3,8-divinyl-chlorophyllide a biosynthesis I (aerobic, light-dependent)

Organism: Oryza glaberrima
Source: OglaberrimaCyc enzyme list, placed on PMN pathways by enzyme name (computationally predicted pathway/genome database)

Steps:
1. uroporphyrinogen-III + 4 H+ => coproporphyrinogen III + 4 CO2 (EC 4.1.1.37; UROGENDECARBOX-RXN)
   enzyme: uroporphyrinogen decarboxylase, encoded by ORGLA03G0158900, ORGLA01G0186500
2. coproporphyrinogen III + dioxygen + 2 H+ => protoporphyrinogen IX + 2 CO2 + 2 H2O (EC 1.3.3.3; RXN0-1461)
   enzyme: coproporphyrinogen III oxidase, encoded by ORGLA04G0219800
3. protoporphyrinogen IX + 3 dioxygen => protoporphyrin IX + 3 hydrogen peroxide (EC 1.3.3.4; PROTOPORGENOXI-RXN)
   enzyme: protoporphyrinogen oxidase, encoded by ORGLA01G0100900, ORGLA04G0140200, ORGLA12G0075400, ORGLA08G0194200
4. ATP + protoporphyrin IX + Mg2+ + H2O => 3 H+ + Mg-protoporphyrin + phosphate + ADP (EC 6.6.1.1; RXN1F-20)
   enzyme: magnesium chelatase, encoded by ORGLA03G0351700, ORGLA03G0217300, ORGLA03G0149800, ORGLA07G0192500
5. S-adenosyl-L-methionine + Mg-protoporphyrin => S-adenosyl-L-homocysteine + magnesium-protoporphyrin IX 13-monomethyl ester (EC 2.1.1.11; RXN-MG-PROTOPORPHYRIN-METHYLESTER-SYN)
   enzyme: S-adenosyl-L-methionine:Mg-protoporphyrin IX methyltransferase, encoded by ORGLA06G0020200
6. magnesium-protoporphyrin IX 13-monomethyl ester + dioxygen + NADPH + H+ => 131-hydroxy-magnesium-protoporphyrin IX 13-monomethyl ester + NADP+ + H2O (EC 1.14.13.81; RXN-5282)
   enzyme: magnesium-protoporphyrin-IX 13-monomethyl ester,NADPH:oxygen monooxygenase, encoded by ORGLA07G0233000, ORGLA03G0154600
7. 131-hydroxy-magnesium-protoporphyrin IX 13-monomethyl ester + NADPH + H+ + dioxygen => 131-oxo-magnesium-protoporphyrin IX 13-monomethyl ester + NADP+ + 2 H2O (EC 1.14.13.81; RXN-5283)
   enzyme: 131-hydroxy-magnesium-protoporphyrin IX 13-monomethyl ester 13-dehydrogenase, encoded by ORGLA07G0233000, ORGLA03G0154600
8. 131-oxo-magnesium-protoporphyrin IX 13-monomethyl ester + dioxygen + NADPH => 3,8-divinyl protochlorophyllide a + NADP+ + 2 H2O (EC 1.14.13.81; RXN-5284)
   enzyme: 131-oxo-magnesium-protoporphyrin IX 13-monomethyl ester dehydrogenase, encoded by ORGLA07G0233000, ORGLA03G0154600
9. 3,8-divinyl protochlorophyllide a + NADPH + H+ + hν => NADP+ + 3,8-divinyl chlorophyllide a (EC 1.3.1.33; RXN-5285)
   no enzyme is linked to this step in the database

Genes (14): ORGLA03G0158900, ORGLA01G0186500, ORGLA04G0219800, ORGLA01G0100900, ORGLA04G0140200, ORGLA12G0075400, ORGLA08G0194200, ORGLA03G0351700, ORGLA03G0217300, ORGLA03G0149800, ORGLA07G0192500, ORGLA06G0020200, ORGLA07G0233000, ORGLA03G0154600

Identifier: CHLOROPHYLL-SYN
Synonyms: light-dependent aerobic 3,8-divinyl-chlorophyllide a biosynthesis I; light-dependent aerobic chlorophyllide a biosynthesis I
Pathway class: Chlorophyllide a Biosynthesis
Linked pathways: chlorophyllide a -> chlorophyll a biosynthesis I; uroporphyrinogen-III -> tetrapyrrole biosynthesis I (from glutamate)
Evidence in the reference record: computational, experimental
References: PMID 1392602, 7889936, 20127142, 8616232

Summary (from the reference record of this pathway):
General Information: Chlorophyll is a green photosynthetic pigment found in photosynthetic plants, algae, and bacteria. Its name is derived from ancient Greek: chloros = green and phyllon = leaf. Chlorophyll absorbs mostly in the blue and, to a lesser extent, red portions of the electromagnetic spectrum, hence its intense green color. There are several variants of chlorophyll (for example, see chlorophyll cycle for the biosynthesis of chlorophyll b and bacteriochlorophyll a biosynthesis for the biosynthesis of bacteriochlorophyll a). T This pathway describes the formation of chlorophyllide a, an important intermediate in the biosynthesis of all chlorophylls. About This Pathway The biosynthetic pathway of chlorophylls begins with the condensation of eight molecules of 5-aminolevulinate (ALA, originating from L-glutamate) to uroporphyrinogen-III, the first cyclic tetrapyrrole (see tetrapyrrole biosynthesis I (from glutamate)). This compound is then sequentially converted to protoporphyrin IX, which is the branch-point intermediate to hemes and chlorophylls. The incorporation of Mg2+ into protoporphyrin IX occurs at the next step, resulting in the formation of Mg-protoporphyrin (MgP). A methyl transferase subsequently converts MgP into magnesium-protoporphyrin IX 13-monomethyl ester (MgPMME), which is the substrate for a cyclase reaction, involving molecular oxygen. The cyclase forms 3,8-divinyl protochlorophyllide a, an intermediate that contains a fifth ring (ring E), characteristic of all chlorophylls. Finally, a combined action by 3,8-divinyl protochlorophyllide a 8-vinyl-reductase (NADPH) and protochlorophyllide oxidoreductase results in the light-dependent formation of chlorophyllide a. This biosynthetic pathway, which occurs in all aerobic photosynthetic organisms, has been described through genetic analysis of bacterial mutants and in vitro reconstitution of individual reactions [PMID 9442890, 12242396, 14617630].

# [INSTRUCTIONS FOR THE TASK]
Please, from the entries above, set down exactly the lines from the one containing "enzyme: coproporphyrinogen III" through the one containing "no enzyme is", and only those.

# [WRITTEN REPLY]
   enzyme: coproporphyrinogen III oxidase, encoded by ORGLA04G0219800
3. protoporphyrinogen IX + 3 dioxygen => protoporphyrin IX + 3 hydrogen peroxide (EC 1.3.3.4; PROTOPORGENOXI-RXN)
   enzyme: protoporphyrinogen oxidase, encoded by ORGLA01G0100900, ORGLA04G0140200, ORGLA12G0075400, ORGLA08G0194200
4. ATP + protoporphyrin IX + Mg2+ + H2O => 3 H+ + Mg-protoporphyrin + phosphate + ADP (EC 6.6.1.1; RXN1F-20)
   enzyme: magnesium chelatase, encoded by ORGLA03G0351700, ORGLA03G0217300, ORGLA03G0149800, ORGLA07G0192500
5. S-adenosyl-L-methionine + Mg-protoporphyrin => S-adenosyl-L-homocysteine + magnesium-protoporphyrin IX 13-monomethyl ester (EC 2.1.1.11; RXN-MG-PROTOPORPHYRIN-METHYLESTER-SYN)
   enzyme: S-adenosyl-L-methionine:Mg-protoporphyrin IX methyltransferase, encoded by ORGLA06G0020200
6. magnesium-protoporphyrin IX 13-monomethyl ester + dioxygen + NADPH + H+ => 131-hydroxy-magnesium-protoporphyrin IX 13-monomethyl ester + NADP+ + H2O (EC 1.14.13.81; RXN-5282)
   enzyme: magnesium-protoporphyrin-IX 13-monomethyl ester,NADPH:oxygen monooxygenase, encoded by ORGLA07G0233000, ORGLA03G0154600
7. 131-hydroxy-magnesium-protoporphyrin IX 13-monomethyl ester + NADPH + H+ + dioxygen => 131-oxo-magnesium-protoporphyrin IX 13-monomethyl ester + NADP+ + 2 H2O (EC 1.14.13.81; RXN-5283)
   enzyme: 131-hydroxy-magnesium-protoporphyrin IX 13-monomethyl ester 13-dehydrogenase, encoded by ORGLA07G0233000, ORGLA03G0154600
8. 131-oxo-magnesium-protoporphyrin IX 13-monomethyl ester + dioxygen + NADPH => 3,8-divinyl protochlorophyllide a + NADP+ + 2 H2O (EC 1.14.13.81; RXN-5284)
   enzyme: 131-oxo-magnesium-protoporphyrin IX 13-monomethyl ester dehydrogenase, encoded by ORGLA07G0233000, ORGLA03G0154600
9. 3,8-divinyl protochlorophyllide a + NADPH + H+ + hν => NADP+ + 3,8-divinyl chlorophyllide a (EC 1.3.1.33; RXN-5285)
   no enzyme is linked to this step in the database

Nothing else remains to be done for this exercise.